[Dataset items]
# Pyruvate metabolism - Mucilaginibacter sp. PAMC 26640
KEGG pathway mup00620
Organism: Mucilaginibacter sp. PAMC 26640 (Prokaryotes > Bacteria > Bacteroidota > Mucilaginibacter)
Class: Metabolism > Carbohydrate metabolism

## Pyruvate oxidation, pyruvate => acetyl-CoA (module M00307, complete in this genome)
Step 1: Pyruvate + Thiamin diphosphate => 2-(alpha-Hydroxyethyl)thiamine diphosphate. Pyruvate + Thiamin diphosphate <=> 2-(alpha-Hydroxyethyl)thiamine diphosphate + CO2 (R00014, EC 1.2.4.1). Catalysed by pyruvate dehydrogenase E1 component subunit alpha: A0256_04015; pyruvate dehydrogenase E1 component subunit beta: A0256_04720.
Step 2: 2-(alpha-Hydroxyethyl)thiamine diphosphate + Enzyme N6-(lipoyl)lysine <=> [Dihydrolipoyllysine-residue acetyltransferase] S-acetyldihydrolipoyllysine + Thiamin diphosphate (R03270, EC 1.2.4.1). Catalysed by pyruvate dehydrogenase E1 component subunit alpha: A0256_04015; pyruvate dehydrogenase E1 component subunit beta: A0256_04720.
Step 3: [Dihydrolipoyllysine-residue acetyltransferase] S-acetyldihydrolipoyllysine <=> Acetyl-CoA + Enzyme N6-(dihydrolipoyl)lysine. Acetyl-CoA + Enzyme N6-(dihydrolipoyl)lysine <=> CoA + [Dihydrolipoyllysine-residue acetyltransferase] S-acetyldihydrolipoyllysine (R02569, EC 2.3.1.12). Catalysed by pyruvate dehydrogenase E2 component (dihydrolipoyllysine-residue acetyltransferase): A0256_04020.
- Alternative to steps 1-3: Pyruvate => Acetyl-CoA. Pyruvate + CoA + NAD+ <=> Acetyl-CoA + CO2 + NADH + H+ (R00209, EC 1.2.1.104). Catalysed by pyruvate dehydrogenase E1 component subunit alpha: A0256_04015; pyruvate dehydrogenase E1 component subunit beta: A0256_04720; dihydrolipoyl dehydrogenase: A0256_10215, A0256_18430; pyruvate dehydrogenase E2 component (dihydrolipoyllysine-residue acetyltransferase): A0256_04020.
Step 4: Enzyme N6-(dihydrolipoyl)lysine <=> Enzyme N6-(lipoyl)lysine. Enzyme N6-(dihydrolipoyl)lysine + NAD+ <=> Enzyme N6-(lipoyl)lysine + NADH + H+ (R07618, EC 1.8.1.4). Catalysed by dihydrolipoyl dehydrogenase: A0256_10215, A0256_18430.

## C4-dicarboxylic acid cycle, NADP - malic enzyme type (module M00172, partly present)
Step 1: Phosphoenolpyruvate => Oxaloacetate. Orthophosphate + Oxaloacetate <=> H2O + Phosphoenolpyruvate + CO2 (R00345, EC 4.1.1.31). Catalysed by phosphoenolpyruvate carboxylase: A0256_19150.
Step 2: Oxaloacetate <=> (S)-Malate. Reaction R00343. No gene of this genome is placed on this step.
Step 3: (S)-Malate <=> Pyruvate + CO2. (S)-Malate + NADP+ <=> Pyruvate + CO2 + NADPH + H+ (R00216, EC 1.1.1.40). Catalysed by malate dehydrogenase (oxaloacetate-decarboxylating)(NADP+): A0256_03735.
Step 4: Pyruvate <=> Phosphoenolpyruvate. Reaction R00206. No gene of this genome is placed on this step.

## Further reactions
- Acetyl phosphate <=> Acetate. ATP + Acetate <=> ADP + Acetyl phosphate (R00315, EC 2.7.2.1). Catalysed by acetate kinase: A0256_22305.
- Phosphoenolpyruvate => Pyruvate. ATP + Pyruvate <=> ADP + Phosphoenolpyruvate (R00200, EC 2.7.1.40). Catalysed by pyruvate kinase: A0256_02825.
- Acetyl phosphate => Acetate. Acetyl phosphate + H2O <=> Acetate + Orthophosphate (R00317, EC 3.6.1.7). Catalysed by acylphosphatase: A0256_03690.
- Acetyl-CoA => Acetoacetyl-CoA. 2 Acetyl-CoA <=> CoA + Acetoacetyl-CoA (R00238, EC 2.3.1.9). Catalysed by acetyl-CoA C-acetyltransferase: A0256_17840.
- Pyruvate => Acetate. Pyruvate + Ubiquinone + H2O <=> Acetate + Ubiquinol + CO2 (R03145, EC 1.2.5.1). Catalysed by pyruvate dehydrogenase (quinone): A0256_09430.
- Acetyl-CoA => Malonyl-CoA. ATP + Acetyl-CoA + HCO3- <=> ADP + Orthophosphate + Malonyl-CoA (R00742, EC 6.4.1.2). Catalysed by acetyl-CoA carboxylase, biotin carboxylase subunit: A0256_06170, A0256_18175; acetyl-CoA carboxylase carboxyl transferase subunit alpha: A0256_09870; acetyl-CoA carboxylase carboxyl transferase subunit beta: A0256_11815; acetyl-CoA carboxylase biotin carboxyl carrier protein: A0256_06165.
- (R)-Lactate <=> Pyruvate. (R)-Lactate + NAD+ <=> Pyruvate + NADH + H+ (R00704, EC 1.1.1.28). Catalysed by D-lactate dehydrogenase: A0256_13315, A0256_20075.
- Phosphoenolpyruvate => Pyruvate. Nucleoside triphosphate + Pyruvate <=> NDP + Phosphoenolpyruvate (R02320, EC 2.7.1.40). Catalysed by pyruvate kinase: A0256_02825.
- (S)-Malate <=> Fumarate. (S)-Malate <=> Fumarate + H2O (R01082, EC 4.2.1.2). Catalysed by fumarate hydratase, class II: fumC (A0256_00705), fumC (A0256_07060).
- (S)-Malate <=> Oxaloacetate. (S)-Malate + FAD <=> Oxaloacetate + FADH2 (R01257, EC 1.1.5.4). Catalysed by malate dehydrogenase (quinone): A0256_16430.
- Ethanol <=> Acetaldehyde. Ethanol + NADP+ <=> Acetaldehyde + NADPH + H+ (R00746, EC 1.1.1.2). Catalysed by alcohol dehydrogenase (NADP+): A0256_00070, A0256_20315.
- Acetaldehyde <=> Acetate. Acetaldehyde + NADP+ + H2O <=> Acetate + NADPH + H+ (R00711, EC 1.2.1.-). Catalysed by aldehyde dehydrogenase: A0256_17310.
- Ethanol <=> Acetaldehyde. Ethanol + NAD+ <=> Acetaldehyde + NADH + H+ (R00754, EC 1.1.1.1). Catalysed by S-(hydroxymethyl)glutathione dehydrogenase / alcohol dehydrogenase: A0256_18685; alcohol dehydrogenase, propanol-preferring: A0256_20065.
- (R)-S-Lactoylglutathione => (R)-Lactate. (R)-S-Lactoylglutathione + H2O <=> Glutathione + (R)-Lactate (R01736, EC 3.1.2.6). Catalysed by hydroxyacylglutathione hydrolase: A0256_06685.

## Other genes on the map
- A0256_01460: acetyl-coenzyme

## Modules complete in this genome
- Pyruvate oxidation, pyruvate => acetyl-CoA (M00307)
## Heme biosynthesis, plants and bacteria, glutamate => heme (module M00121, partly present)
(1) L-Glutamate => L-Glutamyl-tRNA(Glu). tRNA(Glu) + L-Glutamate + ATP <=> L-Glutamyl-tRNA(Glu) + Diphosphate + AMP (R05578, EC 6.1.1.17). Catalysed by glutamyl-tRNA synthetase: gltX (PU630_09015).
(2) L-Glutamyl-tRNA(Glu) => (S)-4-Amino-5-oxopentanoate. Reaction R04109. No gene of this genome is placed on this step.
(3) (S)-4-Amino-5-oxopentanoate => 5-Aminolevulinate. 5-Aminolevulinate <=> (S)-4-Amino-5-oxopentanoate (R02272, EC 5.4.3.8). Catalysed by glutamate-1-semialdehyde 2,1-aminomutase: hemL (PU630_15140).
(4) 5-Aminolevulinate => Porphobilinogen. 2 5-Aminolevulinate <=> Porphobilinogen + 2 H2O (R00036, EC 4.2.1.24). Catalysed by porphobilinogen synthase: hemB (PU630_15135).
(5) Porphobilinogen => Hydroxymethylbilane. 4 Porphobilinogen + H2O <=> Hydroxymethylbilane + 4 Ammonia (R00084, EC 2.5.1.61). Catalysed by hydroxymethylbilane synthase: hemC (PU630_15130).
(6) Hydroxymethylbilane => Uroporphyrinogen III. Reaction R03165. No gene of this genome is placed on this step.
(7) Uroporphyrinogen III => Coproporphyrinogen III. Uroporphyrinogen III <=> Coproporphyrinogen III + 4 CO2 (R03197, EC 4.1.1.37). Catalysed by uroporphyrinogen decarboxylase: hemE (PU630_15110).
(8) Coproporphyrinogen III => Protoporphyrinogen IX. Reaction R03220 or R06895. No gene of this genome is placed on this step.
(9) Protoporphyrinogen IX => Protoporphyrin. Reaction R03222 or R09489 or R12605. No gene of this genome is placed on this step.
(10) Protoporphyrin => Heme. Reaction R00310. No gene of this genome is placed on this step.

## NAD biosynthesis, aspartate => quinolinate => NAD (module M00115, partly present)
(1) L-Aspartate => Iminoaspartate. L-Aspartate + Oxygen <=> Iminoaspartate + Hydrogen peroxide (R00481, EC 1.4.3.16). Catalysed by L-aspartate oxidase: nadB (PU630_09755).
(2) Iminoaspartate => Quinolinate. Quinolinate + 2 H2O + Orthophosphate <=> Iminoaspartate + Glycerone phosphate (R04292, EC 2.5.1.72). Catalysed by quinolinate synthase: nadA (PU630_09750).
(3) Quinolinate => Nicotinate D-ribonucleotide. Nicotinate D-ribonucleotide + Diphosphate + CO2 <=> Quinolinate + 5-Phospho-alpha-D-ribose 1-diphosphate (R03348, EC 2.4.2.19). Catalysed by nicotinate-nucleotide pyrophosphorylase (carboxylating): nadC (PU630_09760).
(4) Nicotinate D-ribonucleotide => Deamino-NAD+. ATP + Nicotinate D-ribonucleotide <=> Diphosphate + Deamino-NAD+ (R03005, EC 2.7.7.18). Catalysed by nicotinate-nucleotide adenylyltransferase: nadD (PU630_07225).
(5) Deamino-NAD+ => NAD+. Reaction R00189 or R00257. No gene of this genome is placed on this step.

## F420 biosynthesis, archaea (module M00378, partly present)
(1) 5-Amino-6-(1-D-ribitylamino)uracil => 5-Amino-5-(4-hydroxybenzyl)-6-(D-ribitylimino)-5,6-dihydrouracil. Reaction R12161. No gene of this genome is placed on this step.
(2) 5-Amino-5-(4-hydroxybenzyl)-6-(D-ribitylimino)-5,6-dihydrouracil => 7,8-Didemethyl-8-hydroxy-5-deazariboflavin. Reaction R12162. No gene of this genome is placed on this step.
(3) New starting compound: (2S)-2-Phospholactate => (2S)-Lactyl-2-diphospho-5'-guanosine. (2S)-2-Phospholactate + GTP <=> (2S)-Lactyl-2-diphospho-5'-guanosine + Diphosphate (R09397, EC 2.7.7.68). Catalysed by 2-phospho-L-lactate/phosphoenolpyruvate guanylyltransferase: cofC (PU630_13985).
(4) (2S)-Lactyl-2-diphospho-5'-guanosine + 7,8-Didemethyl-8-hydroxy-5-deazariboflavin => Coenzyme F420-0. 7,8-Didemethyl-8-hydroxy-5-deazariboflavin + (2S)-Lactyl-2-diphospho-5'-guanosine <=> Coenzyme F420-0 + GMP (R09398, EC 2.7.8.28). Catalysed by LPPG:FO 2-phospho-L-lactate transferase: cofD (PU630_14020).
(5) Coenzyme F420-0 => Coenzyme F420-1. Coenzyme F420-0 + GTP + L-Glutamate <=> Coenzyme F420-1 + GDP + Orthophosphate (R09399, EC 6.3.2.31). Catalysed by coenzyme F420-0:L-glutamate ligase / coenzyme F420-1:gamma-L-glutamate ligase: cofE (PU630_13635).
(6) Coenzyme F420-1 => Coenzyme F420. Coenzyme F420-1 + GTP + L-Glutamate <=> Coenzyme F420 + GDP + Orthophosphate (R09400, EC 6.3.2.34). Catalysed by coenzyme F420-0:L-glutamate ligase / coenzyme F420-1:gamma-L-glutamate ligase: cofE.

## Pyrimidine ribonucleotide biosynthesis, UMP => UDP/UTP,CDP/CTP (module M00052, partly present)
(1) UMP <=> UDP. ATP + UMP <=> ADP + UDP (R00158, EC 2.7.4.22). Catalysed by uridylate kinase: pyrH (PU630_08690).
(2) UDP <=> UTP. ATP + UDP <=> ADP + UTP (R00156, EC 2.7.4.6). Catalysed by nucleoside-diphosphate kinase: ndk.
(3) UTP => CTP. Reaction R00571 or R00573. No gene of this genome is placed on this step.
(4) CTP <=> CDP. ATP + CDP <=> ADP + CTP (R00570, EC 2.7.4.6). Catalysed by nucleoside-diphosphate kinase: ndk.

## Pantothenate biosynthesis, valine/L-aspartate => pantothenate (module M00119, partly present)
(1) L-Valine <=> 3-Methyl-2-oxobutanoic acid. Reaction R01214. No gene of this genome is placed on this step.
(2) 3-Methyl-2-oxobutanoic acid => 2-Dehydropantoate. 5,10-Methylenetetrahydrofolate + 3-Methyl-2-oxobutanoic acid + H2O <=> Tetrahydrofolate + 2-Dehydropantoate (R01226, EC 2.1.2.11). Catalysed by 3-methyl-2-oxobutanoate hydroxymethyltransferase: panB (PU630_01465).
(3) 2-Dehydropantoate => (R)-Pantoate. Reaction R02472. No gene of this genome is placed on this step.
(4) New starting compound: L-Aspartate => beta-Alanine. L-Aspartate <=> beta-Alanine + CO2 (R00489, EC 4.1.1.11). Catalysed by aspartate 1-decarboxylase: PU630_01470.
(5) (R)-Pantoate + beta-Alanine => Pantothenate. ATP + (R)-Pantoate + beta-Alanine <=> AMP + Diphosphate + Pantothenate (R02473, EC 6.3.2.1). Catalysed by pantoate--beta-alanine ligase: panC (PU630_01475).
Cardiolipin Biosynthesis CL(10:0/a-17:0/a-17:0/18:2(9Z,11Z)) (SMP0179981)

Organism: Homo sapiens
Category: Metabolic

Summary
Cardiolipin (CL) is an important component of the inner mitochondrial membrane where it constitutes about 20% of the total lipid composition. It is essential for the optimal function of numerous enzymes that are involved in mitochondrial energy metabolism (Wikipedia). Cardiolipin biosynthesis occurs mainly in the mitochondria, but there also exists an alternative synthesis route for CDP-diacylglycerol that takes place in the endoplasmic reticulum. This second route may supplement this pathway. All membrane-localized enzymes are coloured dark green in the image. First, dihydroxyacetone phosphate (or glycerone phosphate) from glycolysis is used by the cytosolic enzyme glycerol-3-phosphate dehydrogenase [NAD(+)] to synthesize sn-glycerol 3-phosphate. Second, the mitochondrial outer membrane enzyme glycerol-3-phosphate acyltransferase esterifies an acyl-group to the sn-1 position of sn-glycerol 3-phosphate to form 1-acyl-sn-glycerol 3-phosphate (lysophosphatidic acid or LPA). Third, the enzyme 1-acyl-sn-glycerol-3-phosphate acyltransferase converts LPA into phosphatidic acid (PA or 1,2-diacyl-sn-glycerol 3-phosphate) by esterifying an acyl-group to the sn-2 position of the glycerol backbone. PA is then transferred to the inner mitochondrial membrane to continue cardiolipin synthesis. Fourth, magnesium-dependent phosphatidate cytidylyltransferase catalyzes the conversion of PA into CDP-diacylglycerol. Fifth, CDP-diacylglycerol--glycerol-3-phosphate 3-phosphatidyltransferase synthesizes phosphatidylglycerophosphate (PGP). Sixth, phosphatidylglycerophosphatase and protein-tyrosine phosphatase dephosphorylates PGP to form phosphatidylglycerol (PG). Last, cardiolipin synthase catalyzes the synthesis of cardiolipin by transferring a phosphatidyl group from a second CDP-diacylglycerol to PG. It requires a divalent metal cation cofactor.

References
PMID 16678169, PMID 21173190, PMID 22409430, PMID 16460752, PMID 24549054, PMID 7772607, PMID 14702039, PMID 17974005
target_model_Cluster22_nrps (kaist-sbml/gem): Murein Recycling
Organism: an organism or community that the file does not name
11 reactions and 9 genes.

1. tetrapeptide L,D-carboxypeptidase
   H2O + L-alanine-D-glutamate-meso-2,6-diaminoheptanedioate-D-alanine → D-Alanine + L-alanine-D-glutamate-meso-2,6-diaminoheptanedioate  (cytoplasm)
   Genes: SAP1_RS10035

2. L-alanyl-gamma-D-glutamyl-meso-diaminopimelate hydrolase
   L-alanine-D-glutamate-meso-2,6-diaminoheptanedioate + H2O → meso-2,6-Diaminoheptanedioate + L-alanine-D-glutamate  (cytoplasm)
   Genes: SAP1_RS16970 or SAP1_RS32475

3. N-acetylglucosamine kinase, EC 2.7.1.59
   N-Acetyl-D-glucosamine + ATP → N-Acetyl-D-glucosamine 6-phosphate + H+ + ADP  (cytoplasm)
   Genes: SAP1_RS20410 or SAP1_RS05930 or SAP1_RS36980 or SAP1_RS10465

4. N-Acetyl-D-glucosamine(anhydrous)N-Acetylmuramyl-tetrapeptide L,D-carboxypeptidase
   H2O + N-Acetyl-D-glucosamine(anhydrous)N-Acetylmuramyl-tetrapeptide → N-Acetyl-D-glucosamine(anhydrous)N-Acetylmuramyl-tripeptide + D-Alanine  (cytoplasm)
   Genes: SAP1_RS10035

5. anhydrous-N-Acetylmuramyl-tetrapeptide L,D-carboxypeptidase
   1,6-anhydrous-N-Acetylmuramyl-tetrapeptide + H2O → D-Alanine + 1,6-anhydrous-N-Acetylmuramyl-tripeptide  (cytoplasm)
   Genes: SAP1_RS10035

6. 1,6-anhydrous-N-Acetylmuramate kinase
   H2O + 1,6-anhydrous-N-Acetylmuramate + ATP → N-acetylmuramate 6-phosphate + H+ + ADP  (cytoplasm)
   Genes: SAP1_RS09065

7. murein D,D-endopeptidase (murein4px4p)
   H2O + two disacharide linked murein units, tetrapeptide corsslinked tetrapeptide (A2pm->D-ala) (middle of chain) → two linked disacharide tetrapeptide murein units (uncrosslinked, middle of chain)  (cytoplasm)
   Genes: SAP1_RS24155

8. murein D,D-endopeptidase (murein3px4p)
   two disacharide linked murein units, tripeptide crosslinked tetrapeptide (A2pm->D-ala) (middle of chain) + H2O → two linked disacharide tetrapeptide and tripeptide murein units (uncrosslinked, middle of chain)  (cytoplasm)
   Genes: SAP1_RS24155

9. murein D,D-endopeptidase (murein5px4p)
   two disacharide linked murein units, pentapeptide crosslinked tetrapeptide (A2pm->D-ala) (middle of chain) + H2O → two linked disacharide pentapeptide and tetrapeptide murein units (uncrosslinked, middle of chain)  (cytoplasm)
   Genes: SAP1_RS24155

10. murein D,D-endopeptidase (murein4px4px4p)
   H2O + three disacharide linked murein units (tetrapeptide crosslinked tetrapeptide (A2pm->D-ala) & tetrapeptide corsslinked tetrapeptide (A2pm->D-ala)) (middle of chain) → three disacharide linked murein units (tetrapeptide crosslinked tetrapeptide (A2pm->D-ala), one uncrosslinked tetrapaptide) (middle of chain)  (cytoplasm)
   Genes: SAP1_RS24155

11. UDP-N-acetylmuramoyl-L-alanyl-D-gamma-glutamyl-meso-2,6-diaminopimelate-D-alanine L,D-carboxypeptidase
   H2O + UDP-N-acetylmuramoyl-L-alanyl-D-gamma-glutamyl-meso-2,6-diaminopimelate-D-alanine → D-Alanine + UDP-N-acetylmuramoyl-L-alanyl-D-gamma-glutamyl-meso-2,6-diaminopimelate  (cytoplasm)
   Genes: SAP1_RS10035

Genes: SAP1_RS10035, SAP1_RS20410, SAP1_RS05930, SAP1_RS36980, SAP1_RS10465, SAP1_RS09065, SAP1_RS16970, SAP1_RS32475, SAP1_RS24155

### GOAL OF THE EXERCISE
Lines to set down from above: the line with "(4) CTP <=> CDP.", the line with "(3) 2-Dehydropantoate =>", and every line between, each exactly as written.

### RESULT FOR THIS TASK
(4) CTP <=> CDP. ATP + CDP <=> ADP + CTP (R00570, EC 2.7.4.6). Catalysed by nucleoside-diphosphate kinase: ndk.

## Pantothenate biosynthesis, valine/L-aspartate => pantothenate (module M00119, partly present)
(1) L-Valine <=> 3-Methyl-2-oxobutanoic acid. Reaction R01214. No gene of this genome is placed on this step.
(2) 3-Methyl-2-oxobutanoic acid => 2-Dehydropantoate. 5,10-Methylenetetrahydrofolate + 3-Methyl-2-oxobutanoic acid + H2O <=> Tetrahydrofolate + 2-Dehydropantoate (R01226, EC 2.1.2.11). Catalysed by 3-methyl-2-oxobutanoate hydroxymethyltransferase: panB (PU630_01465).
(3) 2-Dehydropantoate => (R)-Pantoate. Reaction R02472. No gene of this genome is placed on this step.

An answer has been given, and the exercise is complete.